Task brief: Everything in the data below is left aside except the lines from the one containing "- CDK5R1 (cyclin" through the one containing "- MAPK7 (mitogen-activated"; repeat those exactly.
[[ Recorded data open ]]
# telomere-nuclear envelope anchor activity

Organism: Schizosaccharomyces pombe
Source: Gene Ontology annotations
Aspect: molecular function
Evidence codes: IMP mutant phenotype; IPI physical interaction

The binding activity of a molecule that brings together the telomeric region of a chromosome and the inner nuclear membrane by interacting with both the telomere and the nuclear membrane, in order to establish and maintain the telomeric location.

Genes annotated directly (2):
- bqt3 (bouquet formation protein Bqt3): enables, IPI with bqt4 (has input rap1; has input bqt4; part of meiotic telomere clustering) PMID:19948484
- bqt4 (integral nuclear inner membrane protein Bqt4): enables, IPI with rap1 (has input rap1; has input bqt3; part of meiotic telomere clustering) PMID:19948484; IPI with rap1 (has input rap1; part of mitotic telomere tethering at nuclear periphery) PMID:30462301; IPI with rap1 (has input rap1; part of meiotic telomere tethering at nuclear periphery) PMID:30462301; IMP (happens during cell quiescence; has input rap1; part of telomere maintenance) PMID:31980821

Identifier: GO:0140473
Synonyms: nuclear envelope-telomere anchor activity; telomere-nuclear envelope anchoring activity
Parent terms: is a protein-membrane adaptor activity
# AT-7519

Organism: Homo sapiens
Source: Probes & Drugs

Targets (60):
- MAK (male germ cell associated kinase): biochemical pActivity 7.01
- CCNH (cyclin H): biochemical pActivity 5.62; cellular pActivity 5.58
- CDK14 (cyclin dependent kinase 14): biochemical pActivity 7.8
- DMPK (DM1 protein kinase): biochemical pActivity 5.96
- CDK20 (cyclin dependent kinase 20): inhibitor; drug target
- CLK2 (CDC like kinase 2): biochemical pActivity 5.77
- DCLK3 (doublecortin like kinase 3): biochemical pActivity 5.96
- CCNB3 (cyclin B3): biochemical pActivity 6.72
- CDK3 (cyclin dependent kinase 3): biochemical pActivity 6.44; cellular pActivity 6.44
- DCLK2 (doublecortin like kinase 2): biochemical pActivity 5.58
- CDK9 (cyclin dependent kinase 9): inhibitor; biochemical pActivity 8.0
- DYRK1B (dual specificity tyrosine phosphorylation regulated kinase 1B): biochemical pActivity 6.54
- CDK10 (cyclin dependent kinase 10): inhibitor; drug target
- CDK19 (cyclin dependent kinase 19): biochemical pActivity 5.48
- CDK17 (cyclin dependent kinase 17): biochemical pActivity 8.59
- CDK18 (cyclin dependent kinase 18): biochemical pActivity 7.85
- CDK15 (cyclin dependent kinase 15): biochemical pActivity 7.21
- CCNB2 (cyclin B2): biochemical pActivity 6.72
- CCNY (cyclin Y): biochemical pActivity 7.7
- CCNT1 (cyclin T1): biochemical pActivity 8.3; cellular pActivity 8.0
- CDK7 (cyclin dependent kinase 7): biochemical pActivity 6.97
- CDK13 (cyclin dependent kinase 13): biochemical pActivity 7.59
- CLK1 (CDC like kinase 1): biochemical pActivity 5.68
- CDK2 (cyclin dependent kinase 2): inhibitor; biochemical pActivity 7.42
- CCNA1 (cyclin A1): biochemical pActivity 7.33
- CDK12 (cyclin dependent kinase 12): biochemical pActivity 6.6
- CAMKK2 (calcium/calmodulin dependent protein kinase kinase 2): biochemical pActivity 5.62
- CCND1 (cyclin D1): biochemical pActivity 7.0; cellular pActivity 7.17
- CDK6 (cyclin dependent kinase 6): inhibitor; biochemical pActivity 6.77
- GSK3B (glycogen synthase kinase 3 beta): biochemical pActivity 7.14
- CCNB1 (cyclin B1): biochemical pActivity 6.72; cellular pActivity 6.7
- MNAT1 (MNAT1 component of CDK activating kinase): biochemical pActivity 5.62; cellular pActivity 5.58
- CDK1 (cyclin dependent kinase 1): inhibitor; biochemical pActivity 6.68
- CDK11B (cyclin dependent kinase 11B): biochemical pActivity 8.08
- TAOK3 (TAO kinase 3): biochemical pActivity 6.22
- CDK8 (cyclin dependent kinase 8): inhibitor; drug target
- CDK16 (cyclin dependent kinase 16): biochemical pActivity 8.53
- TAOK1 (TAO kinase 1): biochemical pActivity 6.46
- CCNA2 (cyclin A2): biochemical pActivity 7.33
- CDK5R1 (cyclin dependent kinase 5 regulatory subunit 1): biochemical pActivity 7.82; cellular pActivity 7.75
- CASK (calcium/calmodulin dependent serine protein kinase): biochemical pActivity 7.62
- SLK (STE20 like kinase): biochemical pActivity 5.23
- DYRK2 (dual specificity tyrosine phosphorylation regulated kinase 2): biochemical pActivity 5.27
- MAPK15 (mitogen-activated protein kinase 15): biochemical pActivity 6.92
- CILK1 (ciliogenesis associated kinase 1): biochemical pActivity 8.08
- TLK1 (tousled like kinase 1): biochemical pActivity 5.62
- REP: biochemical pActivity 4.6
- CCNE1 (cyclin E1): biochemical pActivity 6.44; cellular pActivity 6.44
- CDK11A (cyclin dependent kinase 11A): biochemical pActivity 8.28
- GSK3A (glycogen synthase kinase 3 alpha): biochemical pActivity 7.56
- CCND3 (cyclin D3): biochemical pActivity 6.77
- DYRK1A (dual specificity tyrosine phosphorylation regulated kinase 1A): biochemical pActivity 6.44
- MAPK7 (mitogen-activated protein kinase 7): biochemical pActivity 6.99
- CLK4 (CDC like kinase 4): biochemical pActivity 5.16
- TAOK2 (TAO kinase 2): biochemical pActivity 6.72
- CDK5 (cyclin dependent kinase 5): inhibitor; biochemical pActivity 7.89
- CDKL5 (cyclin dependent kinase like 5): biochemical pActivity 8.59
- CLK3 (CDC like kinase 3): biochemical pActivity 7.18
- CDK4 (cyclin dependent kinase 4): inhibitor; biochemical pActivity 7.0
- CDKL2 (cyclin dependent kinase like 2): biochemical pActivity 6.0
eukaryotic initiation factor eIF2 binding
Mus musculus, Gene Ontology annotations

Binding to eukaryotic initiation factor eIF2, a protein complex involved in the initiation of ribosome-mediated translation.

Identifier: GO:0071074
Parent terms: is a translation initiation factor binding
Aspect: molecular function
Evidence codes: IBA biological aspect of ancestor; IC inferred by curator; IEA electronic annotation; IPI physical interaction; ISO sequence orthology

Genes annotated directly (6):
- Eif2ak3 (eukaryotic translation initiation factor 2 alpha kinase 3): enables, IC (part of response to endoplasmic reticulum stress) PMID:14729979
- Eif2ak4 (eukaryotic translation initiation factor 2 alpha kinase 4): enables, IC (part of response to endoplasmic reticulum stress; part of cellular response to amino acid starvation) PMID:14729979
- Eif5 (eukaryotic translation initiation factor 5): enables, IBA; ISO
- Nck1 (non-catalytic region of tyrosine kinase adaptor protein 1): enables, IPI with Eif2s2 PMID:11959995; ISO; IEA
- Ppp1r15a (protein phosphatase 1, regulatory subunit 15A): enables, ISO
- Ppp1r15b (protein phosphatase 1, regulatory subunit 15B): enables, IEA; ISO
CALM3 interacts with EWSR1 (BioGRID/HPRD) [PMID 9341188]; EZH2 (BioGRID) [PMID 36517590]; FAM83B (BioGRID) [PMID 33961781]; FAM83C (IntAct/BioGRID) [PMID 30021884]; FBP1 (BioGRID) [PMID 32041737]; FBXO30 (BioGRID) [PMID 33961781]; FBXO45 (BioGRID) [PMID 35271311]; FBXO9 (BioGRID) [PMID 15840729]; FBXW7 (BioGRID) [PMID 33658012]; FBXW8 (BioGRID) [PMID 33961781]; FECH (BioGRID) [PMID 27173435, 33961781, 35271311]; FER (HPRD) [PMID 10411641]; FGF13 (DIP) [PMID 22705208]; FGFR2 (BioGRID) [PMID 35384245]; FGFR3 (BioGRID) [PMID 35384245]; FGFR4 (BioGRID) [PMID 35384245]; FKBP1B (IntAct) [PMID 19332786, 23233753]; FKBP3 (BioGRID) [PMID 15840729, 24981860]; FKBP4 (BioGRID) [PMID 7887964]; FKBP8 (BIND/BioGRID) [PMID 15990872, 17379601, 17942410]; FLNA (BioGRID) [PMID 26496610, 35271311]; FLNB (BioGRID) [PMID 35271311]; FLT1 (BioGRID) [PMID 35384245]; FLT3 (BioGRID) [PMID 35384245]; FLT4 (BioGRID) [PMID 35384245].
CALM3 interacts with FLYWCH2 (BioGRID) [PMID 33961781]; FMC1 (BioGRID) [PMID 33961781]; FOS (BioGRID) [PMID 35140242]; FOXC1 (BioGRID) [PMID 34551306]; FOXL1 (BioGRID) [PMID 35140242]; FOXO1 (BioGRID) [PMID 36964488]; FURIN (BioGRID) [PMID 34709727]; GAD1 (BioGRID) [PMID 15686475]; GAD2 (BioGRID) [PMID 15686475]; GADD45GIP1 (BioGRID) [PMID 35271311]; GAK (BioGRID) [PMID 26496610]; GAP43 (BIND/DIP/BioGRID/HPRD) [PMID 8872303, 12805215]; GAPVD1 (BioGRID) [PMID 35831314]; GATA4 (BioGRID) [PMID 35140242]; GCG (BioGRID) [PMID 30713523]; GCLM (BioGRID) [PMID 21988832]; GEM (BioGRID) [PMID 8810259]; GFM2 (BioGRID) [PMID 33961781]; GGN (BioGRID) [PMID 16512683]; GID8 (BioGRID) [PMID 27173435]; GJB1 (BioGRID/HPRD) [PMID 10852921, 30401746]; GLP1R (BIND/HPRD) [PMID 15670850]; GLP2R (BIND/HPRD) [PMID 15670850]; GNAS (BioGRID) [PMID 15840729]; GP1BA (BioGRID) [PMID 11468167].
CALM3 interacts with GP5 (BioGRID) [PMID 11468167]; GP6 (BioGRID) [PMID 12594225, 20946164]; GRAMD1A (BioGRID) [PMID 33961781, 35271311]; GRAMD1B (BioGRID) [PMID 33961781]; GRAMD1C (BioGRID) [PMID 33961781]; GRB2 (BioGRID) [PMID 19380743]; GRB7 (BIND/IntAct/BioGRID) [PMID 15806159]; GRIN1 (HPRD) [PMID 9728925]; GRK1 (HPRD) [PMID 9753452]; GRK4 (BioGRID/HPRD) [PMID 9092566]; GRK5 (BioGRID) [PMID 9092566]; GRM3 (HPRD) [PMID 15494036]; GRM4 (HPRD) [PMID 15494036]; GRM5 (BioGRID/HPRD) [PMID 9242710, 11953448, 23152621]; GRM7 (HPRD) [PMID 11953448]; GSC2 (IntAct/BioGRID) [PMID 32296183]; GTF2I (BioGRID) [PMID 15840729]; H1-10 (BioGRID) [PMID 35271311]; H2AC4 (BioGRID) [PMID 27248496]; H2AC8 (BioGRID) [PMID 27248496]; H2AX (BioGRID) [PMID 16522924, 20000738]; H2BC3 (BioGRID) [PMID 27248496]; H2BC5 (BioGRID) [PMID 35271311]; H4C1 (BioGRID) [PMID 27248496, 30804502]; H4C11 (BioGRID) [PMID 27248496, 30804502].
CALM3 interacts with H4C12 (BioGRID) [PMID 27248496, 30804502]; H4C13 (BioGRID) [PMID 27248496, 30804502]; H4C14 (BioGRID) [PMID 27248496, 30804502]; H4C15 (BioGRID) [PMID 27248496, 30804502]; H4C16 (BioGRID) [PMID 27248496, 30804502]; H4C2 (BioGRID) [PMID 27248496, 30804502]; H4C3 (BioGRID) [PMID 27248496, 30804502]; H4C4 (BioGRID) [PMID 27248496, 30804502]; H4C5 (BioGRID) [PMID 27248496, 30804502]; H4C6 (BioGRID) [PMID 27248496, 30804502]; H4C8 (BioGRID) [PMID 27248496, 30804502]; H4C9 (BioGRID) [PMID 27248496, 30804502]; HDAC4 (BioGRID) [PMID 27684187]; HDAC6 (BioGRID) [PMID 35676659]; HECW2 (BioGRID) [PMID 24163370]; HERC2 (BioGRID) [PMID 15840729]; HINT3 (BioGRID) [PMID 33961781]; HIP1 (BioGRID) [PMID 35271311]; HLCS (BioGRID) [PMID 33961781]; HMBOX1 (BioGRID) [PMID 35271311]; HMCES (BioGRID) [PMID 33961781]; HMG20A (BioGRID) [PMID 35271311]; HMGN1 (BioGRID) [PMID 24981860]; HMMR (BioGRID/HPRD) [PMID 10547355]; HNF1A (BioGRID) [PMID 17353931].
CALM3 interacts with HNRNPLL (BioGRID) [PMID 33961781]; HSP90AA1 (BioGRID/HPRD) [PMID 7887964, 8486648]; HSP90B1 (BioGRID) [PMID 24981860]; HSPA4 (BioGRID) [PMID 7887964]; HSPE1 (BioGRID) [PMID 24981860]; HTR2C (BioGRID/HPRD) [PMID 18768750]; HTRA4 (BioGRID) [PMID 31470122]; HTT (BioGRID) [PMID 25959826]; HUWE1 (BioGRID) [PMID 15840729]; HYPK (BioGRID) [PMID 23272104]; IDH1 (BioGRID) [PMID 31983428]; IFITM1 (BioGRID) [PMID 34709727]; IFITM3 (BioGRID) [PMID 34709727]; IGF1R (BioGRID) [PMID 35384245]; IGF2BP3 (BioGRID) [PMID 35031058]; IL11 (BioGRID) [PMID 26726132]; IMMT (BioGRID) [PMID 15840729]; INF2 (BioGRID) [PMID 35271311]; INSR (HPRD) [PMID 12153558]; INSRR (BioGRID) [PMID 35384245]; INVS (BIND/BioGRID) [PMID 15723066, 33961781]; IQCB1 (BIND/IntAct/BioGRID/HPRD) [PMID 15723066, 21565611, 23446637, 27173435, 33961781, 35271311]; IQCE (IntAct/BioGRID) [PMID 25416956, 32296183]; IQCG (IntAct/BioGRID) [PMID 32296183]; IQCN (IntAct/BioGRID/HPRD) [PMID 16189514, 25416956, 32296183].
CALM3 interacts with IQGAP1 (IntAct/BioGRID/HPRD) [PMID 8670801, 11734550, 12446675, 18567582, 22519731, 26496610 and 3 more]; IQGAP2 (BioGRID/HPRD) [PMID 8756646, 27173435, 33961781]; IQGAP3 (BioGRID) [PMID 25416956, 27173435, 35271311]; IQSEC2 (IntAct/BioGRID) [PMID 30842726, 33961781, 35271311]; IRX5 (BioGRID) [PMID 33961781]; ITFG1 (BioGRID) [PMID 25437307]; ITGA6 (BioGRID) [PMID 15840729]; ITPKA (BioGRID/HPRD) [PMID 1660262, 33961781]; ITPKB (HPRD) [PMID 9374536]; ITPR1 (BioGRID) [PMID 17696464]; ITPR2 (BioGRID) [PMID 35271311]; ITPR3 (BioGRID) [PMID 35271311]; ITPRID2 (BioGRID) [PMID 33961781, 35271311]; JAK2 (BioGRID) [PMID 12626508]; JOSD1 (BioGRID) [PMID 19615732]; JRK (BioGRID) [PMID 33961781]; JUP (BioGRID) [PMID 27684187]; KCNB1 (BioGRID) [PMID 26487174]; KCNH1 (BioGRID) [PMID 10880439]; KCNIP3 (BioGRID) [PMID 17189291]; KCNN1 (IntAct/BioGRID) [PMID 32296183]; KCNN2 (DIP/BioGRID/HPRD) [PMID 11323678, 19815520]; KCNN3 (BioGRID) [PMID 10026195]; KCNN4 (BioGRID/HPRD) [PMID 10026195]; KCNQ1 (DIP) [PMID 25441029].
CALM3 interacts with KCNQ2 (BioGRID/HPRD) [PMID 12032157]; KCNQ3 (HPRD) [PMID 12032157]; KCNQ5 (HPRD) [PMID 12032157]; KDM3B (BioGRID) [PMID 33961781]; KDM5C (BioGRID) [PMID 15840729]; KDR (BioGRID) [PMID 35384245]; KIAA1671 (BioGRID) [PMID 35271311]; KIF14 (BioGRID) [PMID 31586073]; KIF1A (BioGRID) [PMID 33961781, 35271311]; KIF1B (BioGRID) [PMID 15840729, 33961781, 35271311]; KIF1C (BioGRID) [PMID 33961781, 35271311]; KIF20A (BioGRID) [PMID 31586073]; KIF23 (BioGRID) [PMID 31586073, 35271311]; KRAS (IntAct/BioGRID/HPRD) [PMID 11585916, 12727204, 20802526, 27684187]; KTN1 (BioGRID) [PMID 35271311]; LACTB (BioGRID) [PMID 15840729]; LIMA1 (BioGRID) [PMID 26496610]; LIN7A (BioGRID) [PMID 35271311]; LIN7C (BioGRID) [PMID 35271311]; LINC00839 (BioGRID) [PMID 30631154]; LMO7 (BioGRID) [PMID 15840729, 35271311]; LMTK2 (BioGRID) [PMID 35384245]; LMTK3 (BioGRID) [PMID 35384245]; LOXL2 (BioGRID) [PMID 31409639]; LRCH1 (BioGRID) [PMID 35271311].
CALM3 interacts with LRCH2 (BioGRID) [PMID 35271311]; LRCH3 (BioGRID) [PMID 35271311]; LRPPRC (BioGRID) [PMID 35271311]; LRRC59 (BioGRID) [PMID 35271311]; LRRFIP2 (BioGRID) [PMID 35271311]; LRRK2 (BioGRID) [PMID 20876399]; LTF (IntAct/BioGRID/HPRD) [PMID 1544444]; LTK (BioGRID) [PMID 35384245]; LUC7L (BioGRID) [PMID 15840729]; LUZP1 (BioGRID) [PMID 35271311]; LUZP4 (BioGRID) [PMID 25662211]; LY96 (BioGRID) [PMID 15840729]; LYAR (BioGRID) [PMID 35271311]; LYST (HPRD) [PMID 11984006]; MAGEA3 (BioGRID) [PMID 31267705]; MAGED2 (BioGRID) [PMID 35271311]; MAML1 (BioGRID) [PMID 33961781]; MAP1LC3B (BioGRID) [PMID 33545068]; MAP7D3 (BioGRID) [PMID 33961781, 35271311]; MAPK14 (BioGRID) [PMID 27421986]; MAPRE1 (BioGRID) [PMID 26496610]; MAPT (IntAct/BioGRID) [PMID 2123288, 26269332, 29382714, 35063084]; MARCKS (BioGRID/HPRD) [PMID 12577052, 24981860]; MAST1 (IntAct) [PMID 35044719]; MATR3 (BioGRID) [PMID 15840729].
[[ Recorded data closed ]]
Problem solution:
- CDK5R1 (cyclin dependent kinase 5 regulatory subunit 1): biochemical pActivity 7.82; cellular pActivity 7.75
- CASK (calcium/calmodulin dependent serine protein kinase): biochemical pActivity 7.62
- SLK (STE20 like kinase): biochemical pActivity 5.23
- DYRK2 (dual specificity tyrosine phosphorylation regulated kinase 2): biochemical pActivity 5.27
- MAPK15 (mitogen-activated protein kinase 15): biochemical pActivity 6.92
- CILK1 (ciliogenesis associated kinase 1): biochemical pActivity 8.08
- TLK1 (tousled like kinase 1): biochemical pActivity 5.62
- REP: biochemical pActivity 4.6
- CCNE1 (cyclin E1): biochemical pActivity 6.44; cellular pActivity 6.44
- CDK11A (cyclin dependent kinase 11A): biochemical pActivity 8.28
- GSK3A (glycogen synthase kinase 3 alpha): biochemical pActivity 7.56
- CCND3 (cyclin D3): biochemical pActivity 6.77
- DYRK1A (dual specificity tyrosine phosphorylation regulated kinase 1A): biochemical pActivity 6.44
- MAPK7 (mitogen-activated protein kinase 7): biochemical pActivity 6.99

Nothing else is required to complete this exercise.